What to do:
Look through the records below for the line holding "MNDA, C5AR1, SRGN". Write it out exactly, with each following line through the line holding "Column: 23482Supplementary_Table_S1.xlsx-Sheet1-Unnamed_0".

[Data extracted from a collection]
Column: pone.0249406.s001.xlsx-2448-5p-Unnamed_1
Genes (362): AARD, ABCD1, ABR, ACAD10, ACO1, ADGRF5, ADIPOR2, AGAP2, ANGPT2, ANGPTL2, ANKRD26, ANKRD55, ANTXR1, ANXA2, AP1G1, AP3B1, APLNR, AREL1, ARHGAP1, ARHGEF11, ARHGEF26, ARHGEF3, ARPC5, ASAP1, ASCL2, ATP1A2, AURKA, AZU1, B3GNT8, BCL2L1, BCL2L13, BCO1, BEND3, BLK, BNIP3L, BTG2, BTRC, C1QTNF1, CA13, CABIN1, CALCRL, CAMK2D, CAP1, CAST, CBFA2T2, CCDC106, CCDC92, CCN5, CDC42BPG, CDC6, CDHR1, CDPF1, CDYL, CEACAM19, CFAP20DC, CHD2, CHMP4B, CHST1, CINP, CIRBP, CLDN16, CLIC3, CLP1, CLTC, CMC1, CNOT9, COLQ, CORO6, CORO7, COXFA4, CRELD1, CRP, CSDC2, CSMD1, CUBN, CXCL12, DAP, DBX1, DCLRE1A, DDIT4L, DDN, DDX6, DEPDC5, DHCR7, DIABLO, DKK4, DMP1, DNAH11, DPP6, DPT, DR1, DTNA, DTYMK, DUSP18, EDEM1, EFNA1, EFNB2, ELF4, ELOA, ENPP1, ERAL1, ERCC6L2, ESPN, ETV1, FADS2, FAM117A, FAM167A, FAM193B, FARSB, FEM1A, FGD2, FGF9, FGFR1, FKRP, FOSB, FOXC2, FRMD4A, FRZB, GAD1, GALNT16, GATA2, GATD1, GDAP1, GDAP2, GFI1, GGA3, GHITM, GINS4, GIPC1, GIT2, GLE1, GLO1, GLUL, GNG7, GOLGA7, GOLGA7B, GPAM, GPC1, GPR37L1, GPR65, GPRC5C, GPT, GTPBP2, GUCY2F, GZF1, H1-4, HBQ1, HCFC2, HLCS, HMBOX1, HMOX2, HPCA, HR, HTR5A, HTT, IGF2, IL1A, INO80E, INSIG1, ITK, IVD, KCTD5, KIF15, KIF3C, KLC1, KLC2, KLF8, KPNA1, KREMEN2, KRT85, LAMP1, LAMTOR5, LARS2, LAT, LHFPL4, LIMS2, LMTK2, LRIF1, LRRC26, LRSAM1, LSP1, LY6H, LYRM4, LYSMD1, LYST, MAP2K5, MAPK10, MAT1A, MCC, MDGA1, MEAK7, METAP1, MICALL1, MOB3B, MRPS2, MRPS27, MSR1, MT1E, MTPAP, MYL6, MYO9B, NAP1L5, NAPA, NAT9, NCDN, NEFL, NFAM1, NFASC, NFE2L1, NKIRAS1, NKX2-3, NLGN3, NMNAT2, NMUR2, NR2C2, NRGN, NRSN2, NSMCE2, OAZ1, OGDH, OGFOD1, OPALIN, OXA1L, P2RX1, P2RY13, P3H1, PACSIN1, PALM2AKAP2, PAOX, PARP12, PATL1, PAX5, PCIF1, PDE4B, PGD, PI4KA, PIGR, PIK3IP1, PIK3R2, PLBD2, PMEPA1, PMF1, PNPLA2, POFUT3, POGZ, POLE3, POLR3A, PPFIA4, PPP2R5C, PRG3, PRKCG, PRKCSH, PROCR, PRPF4, PSAT1, PSME3IP1, PTTG1IP, QDPR, QSOX1, RAB11B, RAB30, RAB37, RAB3D, RAB7B, RABGAP1, RANBP3, RAPGEF1, RARG, RASSF5, RASSF7, RBFA, RFXANK, RMI2, RNF157, RNF166, RNF185, RNF44, RSL1D1, SARM1, SAYSD1, SCN1B, SELENOK, SEPTIN6, SERPINB4, SERPIND1, SFXN3, SIK2, SLC25A19, SLC27A1, SLC29A1, SLC2A10, SLC38A12, SLC5A6, SLC6A15, SLC9A1, SLC9A9, SMG7, SMUG1, SOX13, SPINT1, SPTBN4, SRD5A1, SREBF1, ST14, ST3GAL1, STMN3, STMN4, SUSD6, SYNDIG1, SYT13, TACR2, TADA3, TAGLN2, TALDO1, TAX1BP3, TBC1D14, TBC1D2, TBC1D5, TBX21, TCEANC2, TCP11, TEX261, THNSL2, TIMM22, TIPE1, TKFC, TM9SF3, TM9SF4, TMEM150A, TMEM158, TMEM161A, TMEM278, TMEM52, TP53, TRAFD1, TSPO, TTLL11, TUBAL3, TUBB4A, TXNRD3, UBE2V1, UGT3A1, USP12, USP20, USP30, VASP, VIPAS39, VPS26C, WDR4, WDR48, WDR81, YBX3, YEATS2, ZC3HAV1, ZDHHC3, ZDHHC8, ZNF362, ZNF385A, ZNF423, ZNF500, ZNF821, ZWILCH
Paper: PMC11090850
Gene lists read by software from the paper's tables and supplementary files (Rummagene). Names were converted to human gene symbols, whatever the organism studied; row order is not kept.

Column: 1672-9145-2024-56-4-538.nxml--Gene
Genes (13): CYBB, C5AR1, MNDA, ITGB2, SRGN, CSF2RB, MPEG1, CSF1R, HCK, LILRB2, GAPDH, STAB1, PLEK

Column: 1672-9145-2024-56-4-538.nxml--Feature
Genes (12): CSF2RB, CYBB, LILRB2, ITGB2, STAB1, PLEK, CSF1R, HCK, MPEG1, MNDA, C5AR1, SRGN

Column: 23482Supplementary_Table_S1.xlsx-Sheet1-Unnamed_0
Genes (38): PTAFR, TLR4, DNASE1, PIK3CA, RIPK3, IL1B, TLR2, MTOR, CXCL8, ENTPD4, CSF3, SELPLG, MPO, KCNN3, ATG7, ELANE, MMP9, SIGLEC14, CYBB, IL17A, AKT1, TLR7, AKT2, CTSG, IL6, TLR8, ITGAM, ITGB2, MAPK1, CLEC6A, TNF, RIPK1, SELP, PADI4, HMGB1, MAPK3, F3, IRAK4

Column: 23482Supplementary_Table_S1.xlsx-Sheet1-Unnamed_2
Genes (37): CTSG, IL1B, MAPK3, RIPK3, TLR8, F3, PADI4, PIK3CA, ATG7, AKT1, ITGB2, RIPK1, TLR2, ITGAM, IL17A, ELANE, SIGLEC14, ENTPD4, CXCL8, IRAK4, HMGB1, MTOR, SELPLG, TLR7, CSF3, KCNN3, IL6, TLR4, PTAFR, CYBB, MMP9, AKT2, CLEC6A, MPO, SELP, TNF, MAPK1
Column: 41598_2022_12610_MOESM2_ESM.xlsx-Supplementary_Table_S11-Unnamed_4
Caption: of patients in the BKT cohort are shown in Table 1 and Supplementary Table **S1**  Supplementary Tables
Genes (136): NACC2, LRRK2, EXOC5, HYOU1, NONO, PDCD10, FLT3LG, HSPB6, TSC22D3, TRAF3IP2, FAS, GAPDH, ANXA1, RFFL, SIGMAR1, TNFRSF1A, GHSR, GAS6, RBCK1, CRYAB, NOD1, MCL1, FOXP1, ALOX15, TRAIP, MAP2K4, ATF2, RIPK3, PARP1, PARK7, PDCD6, ACAA2, BCAP31, SRSF6, BIRC3, CD160, PPP1R13B, RPL26, FIS1, LGALS16, PDCD4, SERPINB13, MYBBP1A, PTCRA, IRF7, PINK1, FGA, LANCL1, RASGRP1, BDKRB2, PRKCA, PLAUR, FAP, ARL6IP5, JMJD6, CDKN2A, ACIN1, E2F3, CAPN10, CEBPB, STK25, CTNNA1, TMEM106A, WNT5A, ZMYND11, RFPL1, PPIF, IL1A, PTGS2, AKAP8, SIRT1, DEFB114, CXCR2, PPARGC1A, AGT, DDIAS, BCL2L11, SERPINB9, NKX2-5, FOXC2, ADAM8, XKR7, MAL, PSME3, DFFB, TREM2, MAP3K12, RHOBTB3, MSX1, CCR5, ATG7, DLL1, RNF183, TRAP1, DNM1L, KIT, POU3F4, GZMB, CHEK2, TOPORS, HSPA1B, HTRA2, HGF, EFNA1, DIPK2A, NOTCH1, PAX2, PTH, AKT1, BIRC2, GSN, PRELID1, HCAR2, ZNF385A, HSPB1, CX3CR1, TLR3, DIABLO, E2F1, PARP2, TNFRSF21, GCLC, HIF1A, CTSL, SIRT5, BCL2L10, HEBP2, IL6, EPO, KHDC1L, CYLD, ARF6, YAP1, LILRB1, MERTK, RAD9A

Column: 41598_2022_12610_MOESM2_ESM.xlsx-Supplementary_Table_S11-Unnamed_5
Caption: of patients in the BKT cohort are shown in Table 1 and Supplementary Table **S1**  Supplementary Tables
Genes (144): CTSV, PPARGC1A, COL4A3, LGALS13, SIRT2, CDKN2D, RACK1, TMEM14A, PYDC2, TLR6, KRT8, MERTK, PSME3, MAP3K12, FBXW7, ATF3, PARK7, RPS3, PARP2, PEAR1, NLE1, YWHAQ, EP300, SERINC3, BNIP3, XIAP, PPP1R13B, CCR5, FEM1B, BAX, SIRT4, MSX2, PDX1, ANKRD2, TNF, SELENOS, KITLG, CD160, BCAP31, PRKCD, CDK5, EIF2AK4, C1QTNF4, FGB, CDKN1A, CCN1, CASP12, TNFRSF1B, LAMP1, DFFA, FAS, IL6, MCL1, PRKN, LTK, INHBA, LEF1, RBCK1, PDCD4, IL1B, CTSL, SIRT1, DNASE1L3, CRKL, SLC25A4, ZSWIM2, HDAC6, DAPK3, BIRC3, BCL2L10, LGALS9, YBX3, PPIF, PRKCA, ENDOG, IL2, CCL2, CYBB, TREX1, LRRK2, EFNA1, ZC3H8, EDN1, TCF7L2, DHX9, FGF4, AXL, DNM1L, BCL2L11, TRIM32, BAD, FCER1G, AKT1, LANCL1, RIPK3, BDKRB2, IL4, CDKN2A, NKX2-5, TMBIM6, IL2RA, JAK2, TRAF3IP2, DDIT3, SFRP4, CTNNB1, BMP7, RPS7, RFFL, HYOU1, ALOX15, CHEK2, RPL26, GPNMB, EIF2S1, PDCD10, BBC3, HIF1A, PRDM11, CHUK, GHSR, LGALS16, DDIAS, HCAR2, HMGB1, SST, GABARAP, KDELR1, BAK1, DNMT1, VPS35, SHH, IFNG, XKR5, SIRT5, SPON2, ZPR1, ADAM10, ING2, IGF1, CIDEA, GPER1, DLL1, HNRNPK

Column: 41598_2022_12610_MOESM2_ESM.xlsx-Supplementary_Table_S11-Unnamed_6
Caption: of patients in the BKT cohort are shown in Table 1 and Supplementary Table **S1**  Supplementary Tables
Genes (154): FEM1B, RGCC, HIPK1, LYN, BIRC7, SIGMAR1, PIH1D1, SERINC3, SSTR3, SRGN, HTRA2, BCL2L11, CTSZ, BIRC2, NOC2L, TMBIM6, LRRK2, YBX3, TGFB2, RNF41, HSF1, NONO, XKR4, PRELID1, JAK2, TRIM32, PRKDC, RIPK1, IL10, LAMP1, MERTK, TMC8, NOL3, PRKCA, ING2, CREB3, TRAP1, CCL5, JMY, APOH, RACK1, SIRT4, PDCD6, NOX1, FGF4, EPO, STK25, LGALS9, BBC3, NOTCH1, TOP2A, LEF1, AKT1, PINK1, BAX, BCL2L1, RNF34, SCN2A, ANO6, ARHGEF2, HGF, MPV17L, ARFGEF2, PIAS3, WFS1, PMAIP1, ZMYND11, CD274, RFFL, EDN1, ERP29, CD160, XKR9, GIMAP8, TREM2, DMPK, CARD16, AKAP8, BID, TICAM1, ARG2, HNRNPK, SIRT1, CLEC5A, SFN, MEGF10, PTEN, RIGI, PTCRA, CRLF1, DIPK2A, NEUROD1, GHSR, TNFRSF1A, GPAM, HEY2, NF1, HMGCR, STAMBP, THEM4, PAWR, JAK3, PIK3CA, PARP2, HNF1B, XKR6, ACVR1C, CAPN10, APP, CCR7, FASLG, UBB, PPIF, PARK7, MFF, MEF2C, NOD1, CDKN2D, FGG, LILRB1, CCL19, IL12A, HIF1A, ADAM17, DAB2IP, KRT18, SERPINB9, PRKCD, ACAA2, FOXC1, TLR6, SFPQ, PSMD14, RPS3, DNASE2, PTH, C2, CXCR2, ZFP36L1, IRF7, BMP7, PRKCH, GRINA, SLC25A5, FADD, NFKBID, VDR, CYLD, KDELR1, KDM1A, PAX2, RIPK3, ZNF675, AGER
Gene lists read by software from the paper's tables and supplementary files (Rummagene). Names were converted to human gene symbols, whatever the organism studied; row order is not kept.

Genes (67): PALM, ATP1A1, CREB3L1, PAK1, CRY2, PRR7, POLE4, LRRC4, CCDC85A, WIZ, SEZ6, SYNGAP1, SCN5A, FHOD3, GPRIN1, SAMD1, ADGRB2, MAP3K10, PCDH1, CBX7, NPTN, SLC8A2, KIF3C, NRG3, RAB11FIP4, C2CD2L, PCSK2, TENT4A, TMEM63B, GALNT14, IP6K1, PPP3CB, TEDC1, ASPHD1, SYNGR1, SMAP2, THAP8, FAM174B, PRKACA, SORCS3, IQSEC2, ZDHHC14, DACT3, RETREG2, CCDC157, ADGRL1, SMAD3, MADD, MGAT4B, AMIGO1, FBXL19, CTXN1, RPUSD4, SYP, OLFM1, DIAPH1, KCND3, MBD3, ATP2A2, UBE2O, CELF5, LRFN4, HYOU1, HDAC5, FEZF2, PGBD5, SMARCC2
Column: pbio.1002558.s005.txt--Targets_Ensembl_ID
Caption: expression profiles of its predicted target genes, within a cluster (right; S4 Data and **S5 Data**)  The correlated TFs and their potential targets.The cluster information, correlated TFs, and their potential targets are shown in the first to third columns, respectively.(TXT)  Click here for additional data file

Genes (68): TMEM63B, SCN5A, ADGRB2, CTXN1, DIAPH1, SMARCC2, SYNGR1, ADGRL1, PALM, IQSEC2, FHOD3, CCDC157, UBE2O, LRRC4, PAK1, C2CD2L, MGAT4B, KIF3C, POLE4, PRKACA, PCDH1, MAP3K10, SLC8A2, GPRIN1, MADD, MBD3, FEZF2, RETREG2, PRR7, NPTN, PPP3CB, ZDHHC14, THAP8, SORCS3, HYOU1, NRG3, CELF5, SMAP2, SYP, ATP1A1, SEZ6, SMAD3, GALNT14, WIZ, LRFN4, CBX7, SYNGAP1, SAMD1, ASPHD1, IP6K1, OLFM1, PCSK2, RPUSD4, TENT4A, KCND3, FAM174B, HDAC5, ATP2A2, CREB3L1, CRY2, PGBD5, TEDC1, FBXL19, CCDC85A, MLLT6, DACT3, RAB11FIP4, AMIGO1
Column: pbio.1002558.s005.txt--Targets_HGNC_ID

Genes (5): C3, C4A, C6, C5, C2
Column: pbio.1002558.s003.txt--Cluster_ID; pbio.1002558.s004.xlsx-Data_for_Fig_2D-Cluster_ID; pbio.1002558.s004.xlsx-Data_for_Fig_3C-Cluster_ID; pbio.1002558.s004.xlsx-Data_for_Fig_4A-Cluster_ID
Caption: (A) Hierarchical clustering of 1,775 genes differently expressed between autism cases and unaffected controls (**S3 Data**)  Genes differently expressed between autism cases and unaffected controls.The cluster information, gene ensemble ID, and gene HGNC ID are shown in the first to third columns, respectively.(TXT)  Click here for additional data file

Expected answer:
Genes (12): CSF2RB, CYBB, LILRB2, ITGB2, STAB1, PLEK, CSF1R, HCK, MPEG1, MNDA, C5AR1, SRGN

Column: 23482Supplementary_Table_S1.xlsx-Sheet1-Unnamed_0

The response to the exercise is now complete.